1986–1991 political party in East Germany

The Initiative for Peace and Human Rights (Initiative für Frieden und Menschenrechte, IFM) was the oldest opposition group in East Germany. It was founded on 24 January 1986 and was independent of the churches and state. On 7 February 1990, it joined with New Forum and Democracy Now to form the electoral Alliance 90 and merged with them to form the Alliance 90 party on 21 September 1991.

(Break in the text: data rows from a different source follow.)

A KEGG organism pathway
Organism: Burkholderia sp. CCGE1003 (Prokaryotes > Bacteria > Betaproteobacteria > Burkholderia)

## Reaction sequence 1
(1) Sulfur-carrier protein => Adenylyl-[sulfur-carrier protein]. Reaction R07459. No gene of this genome is placed on this step.
(2) Adenylyl-[sulfur-carrier protein] => Thiocarboxy-[sulfur-carrier protein]. Reaction R07461. No gene of this genome is placed on this step.
(3) New starting compound: Glycine => Iminoglycine. Glycine + Oxygen <=> Iminoglycine + Hydrogen peroxide (R07463, EC 1.4.3.19). Catalysed by glycine oxidase: BC1003_3175.
(4) 1-Deoxy-D-xylulose 5-phosphate + Iminoglycine + Thiocarboxy-[sulfur-carrier protein] => 2-[(2R,5Z)-2-Carboxy-4-methylthiazol-5(2H)-ylidene]ethyl phosphate. 1-Deoxy-D-xylulose 5-phosphate + Iminoglycine + Thiocarboxy-[sulfur-carrier protein] <=> 2-[(2R,5Z)-2-Carboxy-4-methylthiazol-5(2H)-ylidene]ethyl phosphate + Sulfur-carrier protein + 2 H2O (R10247, EC 2.8.1.10). Catalysed by thiazole synthase: BC1003_3173.
(5) 2-[(2R,5Z)-2-Carboxy-4-methylthiazol-5(2H)-ylidene]ethyl phosphate => 2-(2-Carboxy-4-methylthiazol-5-yl)ethyl phosphate. Reaction R09977. No gene of this genome is placed on this step.
(6) New starting compound: Aminoimidazole ribotide => 4-Amino-2-methyl-5-(phosphooxymethyl)pyrimidine. Aminoimidazole ribotide + S-Adenosyl-L-methionine <=> 4-Amino-2-methyl-5-(phosphooxymethyl)pyrimidine + 5'-Deoxyadenosine + L-Methionine + Formate + CO (R03472, EC 4.1.99.17). Catalysed by phosphomethylpyrimidine synthase: BC1003_1090.
(7) 4-Amino-2-methyl-5-(phosphooxymethyl)pyrimidine => 4-Amino-5-hydroxymethyl-2-methylpyrimidine diphosphate. ATP + 4-Amino-2-methyl-5-(phosphooxymethyl)pyrimidine <=> ADP + 4-Amino-5-hydroxymethyl-2-methylpyrimidine diphosphate (R04509, EC 2.7.4.7). Catalysed by hydroxymethylpyrimidine/phosphomethylpyrimidine kinase: BC1003_0736, BC1003_1265.
(8) 4-Amino-5-hydroxymethyl-2-methylpyrimidine diphosphate + 2-(2-Carboxy-4-methylthiazol-5-yl)ethyl phosphate => Thiamin monophosphate. 4-Amino-5-hydroxymethyl-2-methylpyrimidine diphosphate + 2-(2-Carboxy-4-methylthiazol-5-yl)ethyl phosphate <=> Thiamin monophosphate + Diphosphate + CO2 (R10712, EC 2.5.1.3). Catalysed by thiamine-phosphate pyrophosphorylase: BC1003_3172.
(9) Thiamin monophosphate => Thiamin diphosphate. ATP + Thiamin monophosphate <=> ADP + Thiamin diphosphate (R00617, EC 2.7.4.16). Catalysed by thiamine-monophosphate kinase: BC1003_2975.

## Reaction sequence 2
(1) 5-(2-Hydroxyethyl)-4-methylthiazole => 4-Methyl-5-(2-phosphooxyethyl)thiazole. Reaction R04448. No gene of this genome is placed on this step.
(2) New starting compound: 4-Amino-5-hydroxymethyl-2-methylpyrimidine => 4-Amino-2-methyl-5-(phosphooxymethyl)pyrimidine. ATP + 4-Amino-5-hydroxymethyl-2-methylpyrimidine <=> ADP + 4-Amino-2-methyl-5-(phosphooxymethyl)pyrimidine (R03471, EC 2.7.1.49). Catalysed by hydroxymethylpyrimidine/phosphomethylpyrimidine kinase: BC1003_0736, BC1003_1265.
(3) 4-Amino-2-methyl-5-(phosphooxymethyl)pyrimidine => 4-Amino-5-hydroxymethyl-2-methylpyrimidine diphosphate. Reaction R04509 (BC1003_0736, BC1003_1265), as in step 7 of reaction sequence 1.
(4) 4-Amino-5-hydroxymethyl-2-methylpyrimidine diphosphate + 4-Methyl-5-(2-phosphooxyethyl)thiazole => Thiamin monophosphate. 4-Amino-5-hydroxymethyl-2-methylpyrimidine diphosphate + 4-Methyl-5-(2-phosphooxyethyl)thiazole <=> Diphosphate + Thiamin monophosphate (R03223, EC 2.5.1.3). Catalysed by thiamine-phosphate pyrophosphorylase: BC1003_3172.

## Further reactions
Thiamin monophosphate => Thiamine. Thiamin monophosphate + H2O <=> Thiamine + Orthophosphate (R02135, EC 3.1.3.100). Catalysed by ribosome biogenesis GTPase / thiamine phosphate phosphatase: BC1003_2568.
Thiamin diphosphate => Thiamin monophosphate. Thiamin diphosphate + H2O <=> Thiamin monophosphate + Orthophosphate (R00615, EC 3.6.1.-). Catalysed by ribosome biogenesis GTPase / thiamine phosphate phosphatase: BC1003_2568.
Thiamin diphosphate => Thiamin triphosphate. Thiamin diphosphate + ADP <=> Thiamin triphosphate + AMP (R11319, EC 2.7.4.3). Catalysed by adenylate kinase: BC1003_2785.
D-Glyceraldehyde 3-phosphate + Pyruvate => 1-Deoxy-D-xylulose 5-phosphate. Pyruvate + D-Glyceraldehyde 3-phosphate <=> 1-Deoxy-D-xylulose 5-phosphate + CO2 (R05636, EC 2.2.1.7). Catalysed by 1-deoxy-D-xylulose-5-phosphate synthase: BC1003_4540.
[Enzyme]-cysteine + L-Cysteine => [Enzyme]-S-sulfanylcysteine. [Enzyme]-cysteine + L-Cysteine <=> [Enzyme]-S-sulfanylcysteine + L-Alanine (R07460, EC 2.8.1.7). Catalysed by cysteine desulfurase: BC1003_1166, BC1003_6075.

## Compounds on the map
NAD+; Pyridoxal phosphate; Pyruvate; Glycine; Thiamin diphosphate; L-Tyrosine; L-Cysteine; D-Glyceraldehyde 3-phosphate; Thiamine; Thiamin monophosphate; 4-Amino-5-hydroxymethyl-2-methylpyrimidine; Thiamine acetic acid; Thiamin triphosphate; Aminoimidazole ribotide; 5-(2-Hydroxyethyl)-4-methylthiazole; 4-Methyl-5-(2-phosphooxyethyl)thiazole; 4-Amino-2-methyl-5-(phosphooxymethyl)pyrimidine; 4-Amino-5-hydroxymethyl-2-methylpyrimidine diphosphate; Thiamine aldehyde; 1-Deoxy-D-xylulose 5-phosphate; Iminoglycine; Sulfur-carrier protein; [Enzyme]-cysteine; [Enzyme]-S-sulfanylcysteine; Adenylyl-[sulfur-carrier protein]; Thiocarboxy-[sulfur-carrier protein]; N-Formyl-4-amino-5-aminomethyl-2-methylpyrimidine; 2-[(2R,5Z)-2-Carboxy-4-methylthiazol-5(2H)-ylidene]ethyl phosphate; 2-(2-Carboxy-4-methylthiazol-5-yl)ethyl phosphate; 4-Amino-5-aminomethyl-2-methylpyrimidine; ADP-5-ethyl-4-methylthiazole-2-carboxylate

Name of this pathway: Thiamine metabolism - Burkholderia sp. CCGE1003
KEGG pathway bgf00730
Class: Metabolism > Metabolism of cofactors and vitamins

## Related pathways
Glycolysis / Gluconeogenesis; Purine metabolism; Glycine, serine and threonine metabolism; Cysteine and methionine metabolism; Phenylalanine, tyrosine and tryptophan biosynthesis; Vitamin B6 metabolism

==Before the Peaceful Revolution==
The Initiative emerged from a human rights seminar in East Berlin that was planned for 16 November 1985 but was cancelled by the Berlin-Brandenburg state church due to Stasi pressure. At first, it had a loose organizational structure and about 30 members. People involved in the IFM included Bärbel Bohley, Werner Fischer, Peter Grimm, Ralf Hirsch, Gerd Poppe, Ulrike Poppe, Martin Böttger, Wolfgang Templin and Ibrahim Böhme. It cooperated with the churches but was independent from them. The Initiative campaigned for disarmament and demilitarization and was against any kind of authoritarian structure, the glorification of violence and the exclusion of minorities and foreigners. The positions were published, among others, in the illegal magazine grenzfall. In February 1986, a social revolutionary wing led by Thomas Klein and Reinhard Schult split from the Initiative and formed the Gruppe Gegenstimmen.

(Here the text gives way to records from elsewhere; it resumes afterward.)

# Arabinogalactan biosynthesis - Mycobacterium - Mycobacterium tuberculosis variant microti
KEGG pathway mmic00572
Organism: Mycobacterium tuberculosis variant microti (Prokaryotes > Bacteria > Actinomycetota > Mycobacterium)
Class: Metabolism > Glycan biosynthesis and metabolism

Just like lipoarabinomannan (map00571), arabinogalactan (AG) is a major heteropolysaccharide found on the mycobacterium cell wall. AG consists of a linear galactan chain of galactofuranosyl (Galf) residues covalently connected to peptidoglycan (PG), with branches of three similar arabinan chains comprising arabinofuranosyl (Araf) residues. The non-reducing ends of arabinans are often covalently attached to the long fatty acids of mycolic acids. Thus, the covalently linked network of PG and mycolylated AG, termed the mycolyl-arabinogalactan-peptidoglycan (mAGP) complex, forms an exceptionally robust cell wall and provides a permeability barrier to antibiotics.

[Galactofuranan biosynthesis, decaprenyl phosphate + UDP-GlcNAc (+ dTDP-Rha/UDP-Galf) => GL-5 (module M00888, complete in this genome)]
Step 1: Decaprenol phosphate + UDP-N-acetyl-D-glucosamine => GlcNAc-pyrophosphoryldecaprenol. UDP-N-acetyl-D-glucosamine + Decaprenol phosphate <=> UMP + GlcNAc-pyrophosphoryldecaprenol (R12075, EC 2.7.8.35). Catalysed by UDP-GlcNAc:undecaprenyl-phosphate/decaprenyl-phosphate GlcNAc-1-phosphate transferase: RN08_1458.
Step 2: GlcNAc-pyrophosphoryldecaprenol + dTDP-L-rhamnose => Rhamnosyl-N-acetyl-glucosaminyl-decaprenyl diphosphate. dTDP-L-rhamnose + GlcNAc-pyrophosphoryldecaprenol <=> dTDP + Rhamnosyl-N-acetyl-glucosaminyl-decaprenyl diphosphate (R12077, EC 2.4.1.289). Catalysed by N-acetylglucosaminyl-diphospho-decaprenol L-rhamnosyltransferase: RN08_3601.
Step 3: Rhamnosyl-N-acetyl-glucosaminyl-decaprenyl diphosphate + UDP-alpha-D-galactofuranose => Glycolipid 3. UDP-alpha-D-galactofuranose + Rhamnosyl-N-acetyl-glucosaminyl-decaprenyl diphosphate <=> UDP + Glycolipid 3 (R12078, EC 2.4.1.287). Catalysed by rhamnopyranosyl-N-acetylglucosaminyl-diphospho-decaprenol beta-1,3/1,4-galactofuranosyltransferase: RN08_4171.
Step 4: Glycolipid 3 => Glycolipid 4. UDP-alpha-D-galactofuranose + Glycolipid 3 <=> UDP + Glycolipid 4 (R12079, EC 2.4.1.287). Catalysed by rhamnopyranosyl-N-acetylglucosaminyl-diphospho-decaprenol beta-1,3/1,4-galactofuranosyltransferase: RN08_4171.
Step 5: Glycolipid 4 => Glycolipid 5. UDP-alpha-D-galactofuranose + Glycolipid 4 <=> UDP + Glycolipid 5 (R12080, EC 2.4.1.288). Catalysed by galactofuranosylgalactofuranosylrhamnosyl-N-acetylglucosaminyl-diphospho-decaprenol beta-1,5/1,6-galactofuranosyltransferase: RN08_4202.

[Further reactions]
- AGP + Trehalose monomycolate => mAGP. Trehalose monomycolate + AGP <=> alpha,alpha-Trehalose + mAGP (R13278, EC 2.3.1.-). Catalysed by diacylglycerol O-acyltransferase / trehalose O-mycolyltransferase / mycolyltransferase Ag85: RN08_0149, RN08_2092, RN08_4198.

[Other genes on the map]
- RN08_4181: arabinofuranosyltransferase [K13686; EC 2.4.2.46]
- RN08_4199: terminal beta-(1->2)-arabinofuranosyltransferase [K13687; EC 2.4.2.-]
- RN08_2957: alpha-(1->3)-arabinofuranosyltransferase [K16647; EC 2.4.2.47]
- RN08_4185: arabinosyltransferase [K11385; EC 2.4.2.-]
- RN08_4186: arabinosyltransferase [K11386; EC 2.4.2.-]
- RN08_0267: alpha-(1->3)-arabinofuranosyltransferase [K16648; EC 2.4.2.-]
- RN08_3603: hypothetical protein [K27775]
- RN08_4168: transmembrane protein [K22902]

[Compounds on the map]
Arabinogalactan; Decaprenol phosphate; dTDP-L-rhamnose; Crosslinked peptidoglycan; AGP; Mycobacterial trehalose monomycolate; Trehalose monomycolate; mAGP; UDP-N-acetyl-D-glucosamine; GlcNAc-pyrophosphoryldecaprenol; Rhamnosyl-N-acetyl-glucosaminyl-decaprenyl diphosphate; Glycolipid 3; Glycolipid 4; Glycolipid 5; C50-P-P-GlcNAc-Rha-linked galactan polymer; (Araf)1 (Galf)12 (GlcNAc)1 (LRha)1 (PP-C50)1; UDP-alpha-D-galactofuranose

[Modules complete in this genome]
- Galactofuranan biosynthesis, decaprenyl phosphate + UDP-GlcNAc (+ dTDP-Rha/UDP-Galf) => GL-5 (M00888)

[Related pathways]
- Mycolic acid biosynthesis; Amino sugar and nucleotide sugar metabolism; Polyketide sugar unit biosynthesis; Peptidoglycan biosynthesis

In January 1988, several members of the IFM were arrested in connection with the state-sponsored Liebknecht-Luxemburg Memorial March in Berlin and subsequently deported to the West. Ralf Hirsch was expatriated. In November 1988, when the Romanian leader Nicolae Ceaușescu was invited to visit East Germany, civil rights activists organized a Romanian evening in the Gethsemane Church in East Berlin in order to draw attention to the violation of fundamental rights and the catastrophic living standards in Romania. Subsequently, several members of the IFM were placed under house arrest during the Ceauşescu visit. These and other Zersetzung psychological warfare measures of the Stasi severely hampered the work of the IFM in the subsequent period.

==During the Peaceful Revolution==
On 11 March 1989, the IFM became the first opposition group to expand across all of East Germany. The Initiative's activity surged during the Peaceful Revolution, but its numbers were modest compared to the new opposition forces. The first regular East Germany-wide meeting took place on 28 October 1989. Werner Fischer (Berlin), Gerd Poppe (Berlin) and Thomas Rudolph (Leipzig) were elected for six months as speakers. The Initiative was part of the East German Round Table, with two members. Gerd Poppe became a minister without portfolio in the Hans Modrow government on 5 February 1990. On 7 February 1990 it joined with New Forum and Democracy Now to form the electoral Alliance 90. In the 18 March 1990 East German general election, the Alliance scored 2.9% of the vote and received 12 seats in the Volkskammer.